Tell me how many lines in the entries below contain the word "reductase"; reply with the number and nothing else.

*PROVIDED INFORMATION:*

= = = =

Peptidoglycan biosynthesis in Campylobacter jejuni subsp. jejuni serotype O:6 (strain 81116 / NCTC 11828)

Class: Cell wall biogenesis

Member: D-alanine--D-alanine ligase, gene ddl (C8J_0749), UniProt A8FLL1, EC 6.3.2.4
  2 D-alanine + ATP = D-alanyl-D-alanine + ADP + phosphate + H(+) [RHEA:11224]
  Cofactors: Mg(2+), Mn(2+)
  Location: Cytoplasm
  Evidence for the pathway: by sequence model
Member: Phospho-N-acetylmuramoyl-pentapeptide-transferase, gene mraY (C8J_0408), UniProt A8FKM0, EC 2.7.8.13
  UDP-N-acetyl-alpha-D-muramoyl-L-alanyl-gamma-D-glutamyl-meso-2,6-diaminopimeloyl-D-alanyl-D-alanine + di-trans,octa-cis-undecaprenyl phosphate = di-trans,octa-cis-undecaprenyl diphospho-N-acetyl-alpha-D-muramoyl-L-alanyl-D-glutamyl-meso-2,6-diaminopimeloyl-D-alanyl-D-alanine + UMP [RHEA:28386]
  Cofactors: Mg(2+)
  Location: Cell inner membrane; Multi-pass membrane protein
  Evidence for the pathway: by sequence model
Member: UDP-N-acetylglucosamine 1-carboxyvinyltransferase, gene murA (C8J_0805), UniProt A8FLR7, EC 2.5.1.7
  phosphoenolpyruvate + UDP-N-acetyl-alpha-D-glucosamine = UDP-N-acetyl-3-O-(1-carboxyvinyl)-alpha-D-glucosamine + phosphate [RHEA:18681]
  Location: Cytoplasm
  Function: Cell wall formation. Adds enolpyruvyl to UDP-N-acetylglucosamine.
  Evidence for the pathway: by sequence model
Member: UDP-N-acetylmuramate--L-alanine ligase, gene murC (C8J_0996), UniProt A8FMA8, EC 6.3.2.8
  UDP-N-acetyl-alpha-D-muramate + L-alanine + ATP = UDP-N-acetyl-alpha-D-muramoyl-L-alanine + ADP + phosphate + H(+) [RHEA:23372]
  Location: Cytoplasm
  Function: Cell wall formation.
  Evidence for the pathway: by sequence model
Member: UDP-N-acetylmuramoylalanine--D-glutamate ligase, gene murD (C8J_0407), UniProt A8FKL9, EC 6.3.2.9
  UDP-N-acetyl-alpha-D-muramoyl-L-alanine + D-glutamate + ATP = UDP-N-acetyl-alpha-D-muramoyl-L-alanyl-D-glutamate + ADP + phosphate + H(+) [RHEA:16429]
  Location: Cytoplasm
  Function: Cell wall formation. Catalyzes the addition of glutamate to the nucleotide precursor UDP-N-acetylmuramoyl-L-alanine (UMA).
  Evidence for the pathway: by sequence model
Member: UDP-N-acetylglucosamine--N-acetylmuramyl-(pentapeptide) pyrophosphoryl-undecaprenol N-acetylglucosamine transferase, gene murG (C8J_0976), UniProt A8FM88, EC 2.4.1.227
  di-trans,octa-cis-undecaprenyl diphospho-N-acetyl-alpha-D-muramoyl-L-alanyl-D-glutamyl-meso-2,6-diaminopimeloyl-D-alanyl-D-alanine + UDP-N-acetyl-alpha-D-glucosamine = di-trans,octa-cis-undecaprenyl diphospho-[N-acetyl-alpha-D-glucosaminyl-(1->4)]-N-acetyl-alpha-D-muramoyl-L-alanyl-D-glutamyl-meso-2,6-diaminopimeloyl-D-alanyl-D-alanine + UDP + H(+) [RHEA:31227]
  Location: Cell inner membrane; Peripheral membrane protein; Cytoplasmic side
  Evidence for the pathway: by sequence model
Pathway: poly(ribitol phosphate) teichoic acid biosynthesis
Organism: Staphylococcus aureus (strain NCTC 8325 / PS 47)

Class: Cell wall biogenesis

Member: N-acetylglucosaminyldiphosphoundecaprenol N-acetyl-beta-D-mannosaminyltransferase, gene tarA (SAOUHSC_00640), UniProt Q2G2L3, EC 2.4.1.187
  UDP-N-acetyl-alpha-D-mannosamine + N-acetyl-alpha-D-glucosaminyl-di-trans,octa-cis-undecaprenyl diphosphate = N-acetyl-beta-D-mannosaminyl-(1->4)-N-acetyl-alpha-D-glucosaminyl di-trans,octa-cis-undecaprenyl diphosphate + UDP + H(+) [RHEA:16053] PMID:18215769
  Evidence for the pathway: experimental (PMID:18215769, PMID:19376878)
Member: Teichoic acid glycerol-phosphate primase, gene tarB (SAOUHSC_00643), UniProt Q2G2X4, EC 2.7.8.44
  N-acetyl-beta-D-mannosaminyl-(1->4)-N-acetyl-alpha-D-glucosaminyl di-trans,octa-cis-undecaprenyl diphosphate + CDP-glycerol = 4-O-[(2R)-glycerylphospho]-N-acetyl-beta-D-mannosaminyl-(1->4)-N-acetyl-alpha-D-glucosaminyl di-trans,octa-cis-undecaprenyl diphosphate + CMP + H(+) [RHEA:33815] PMID:18215769
  Location: Cell membrane; Peripheral membrane protein; Cytoplasmic side
  Function: Catalyzes the addition of a single glycerol phosphate residue to the prenoldiphosphate-linked disaccharide.
  Evidence for the pathway: curator inference (PMID:18215769)
Member: Glycerol-3-phosphate cytidylyltransferase, gene tarD (SAOUHSC_00645), UniProt Q2G2X2, EC 2.7.7.39
  sn-glycerol 3-phosphate + CTP + H(+) = CDP-glycerol + diphosphate [RHEA:13361] PMID:12637027
  Location: Cytoplasm
  Evidence for the pathway: curator inference (PMID:12637027)
Member: Teichoic acid glycerol-phosphate transferase, gene tarF (SAOUHSC_00223), UniProt Q2G1C1, EC 2.7.8.45
  4-O-[(2R)-glycerylphospho]-N-acetyl-beta-D-mannosaminyl-(1->4)-N-acetyl-alpha-D-glucosaminyl di-trans,octa-cis-undecaprenyl diphosphate + CDP-glycerol = 4-O-[di(2R)-glycerylphospho]-N-acetyl-beta-D-mannosaminyl-(1->4)-N-acetyl-alpha-D-glucosaminyl di-trans,octa-cis-undecaprenyl diphosphate + CMP + H(+) [RHEA:50880] PMID:18215769
  Location: Cell membrane; Peripheral membrane protein
  Evidence for the pathway: curator inference (PMID:18215769)
Member: Ribitol-5-phosphate cytidylyltransferase 1, gene tarI (SAOUHSC_00225), UniProt Q2G1C0, EC 2.7.7.40
  D-ribitol 5-phosphate + CTP + H(+) = CDP-L-ribitol + diphosphate [RHEA:12456] PMID:15362865
  Evidence for the pathway: curator inference (PMID:15362865)
Member: Ribitol-5-phosphate cytidylyltransferase 2, gene tarI' (SAOUHSC_00220), UniProt Q2G2C4, EC 2.7.7.40
  D-ribitol 5-phosphate + CTP + H(+) = CDP-L-ribitol + diphosphate [RHEA:12456] PMID:18556787
  Evidence for the pathway: experimental (PMID:18556787)
Member: Ribulose-5-phosphate reductase 1, gene tarJ (SAOUHSC_00226), UniProt Q2G1B9, EC 1.1.1.405
  D-ribitol 5-phosphate + NADP(+) = D-ribulose 5-phosphate + NADPH + H(+) [RHEA:19921] PMID:15362865
  Cofactors: Zn(2+)
  Evidence for the pathway: curator inference (PMID:15362865)
Member: Ribulose-5-phosphate reductase 2, gene tarJ' (SAOUHSC_00221), UniProt Q2G1C4, EC 1.1.1.405
  D-ribitol 5-phosphate + NADP(+) = D-ribulose 5-phosphate + NADPH + H(+) [RHEA:19921] PMID:18556787
  Cofactors: Zn(2+)
  Evidence for the pathway: experimental (PMID:18556787)
Member: Teichoic acid ribitol-phosphate polymerase TarK, gene tarK (SAOUHSC_00222), UniProt Q2G1C2, EC 2.7.8.14
  4-O-[di(2R)-glycerylphospho]-N-acetyl-beta-D-mannosaminyl-(1->4)-N-acetyl-alpha-D-glucosaminyl di-trans,octa-cis-undecaprenyl diphosphate + n CDP-L-ribitol = 4-O-[(D-ribitylphospho)(n)-di{(2R)-glycerylphospho}]-N-acetyl-beta-D-mannosaminyl-(1->4)-N-acetyl-alpha-D-glucosaminyl di-trans,octa-cis-undecaprenyl diphosphate + n CMP + n H(+) [RHEA:13353] PMID:18556787, PMID:21035733
  Location: Cell membrane; Peripheral membrane protein
  Function: Can catalyze the polymerization of the main chain of the major teichoic acid by sequential transfer of ribitol phosphate units from CDP-ribitol to the second glycerol phosphate attached to the disaccharide linkage unit.
  Evidence for the pathway: curator inference
Member: Teichoic acid ribitol-phosphate polymerase TarL, gene tarL (SAOUHSC_00227), UniProt Q2G1B8, EC 2.7.8.14
  4-O-[di(2R)-glycerylphospho]-N-acetyl-beta-D-mannosaminyl-(1->4)-N-acetyl-alpha-D-glucosaminyl di-trans,octa-cis-undecaprenyl diphosphate + n CDP-L-ribitol = 4-O-[(D-ribitylphospho)(n)-di{(2R)-glycerylphospho}]-N-acetyl-beta-D-mannosaminyl-(1->4)-N-acetyl-alpha-D-glucosaminyl di-trans,octa-cis-undecaprenyl diphosphate + n CMP + n H(+) [RHEA:13353] PMID:18215769, PMID:18556787, PMID:21035733
  Location: Cell membrane; Peripheral membrane protein
  Function: Responsible for the polymerization of the main chain of the major teichoic acid by sequential transfer of ribitol phosphate units from CDP-ribitol to the second glycerol phosphate attached to the disaccharide linkage unit. Synthesizes polymers of more than 40 ribitol phosphate units in length.
  Evidence for the pathway: experimental (PMID:18215769)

= = = =

*SOLUTION:* 2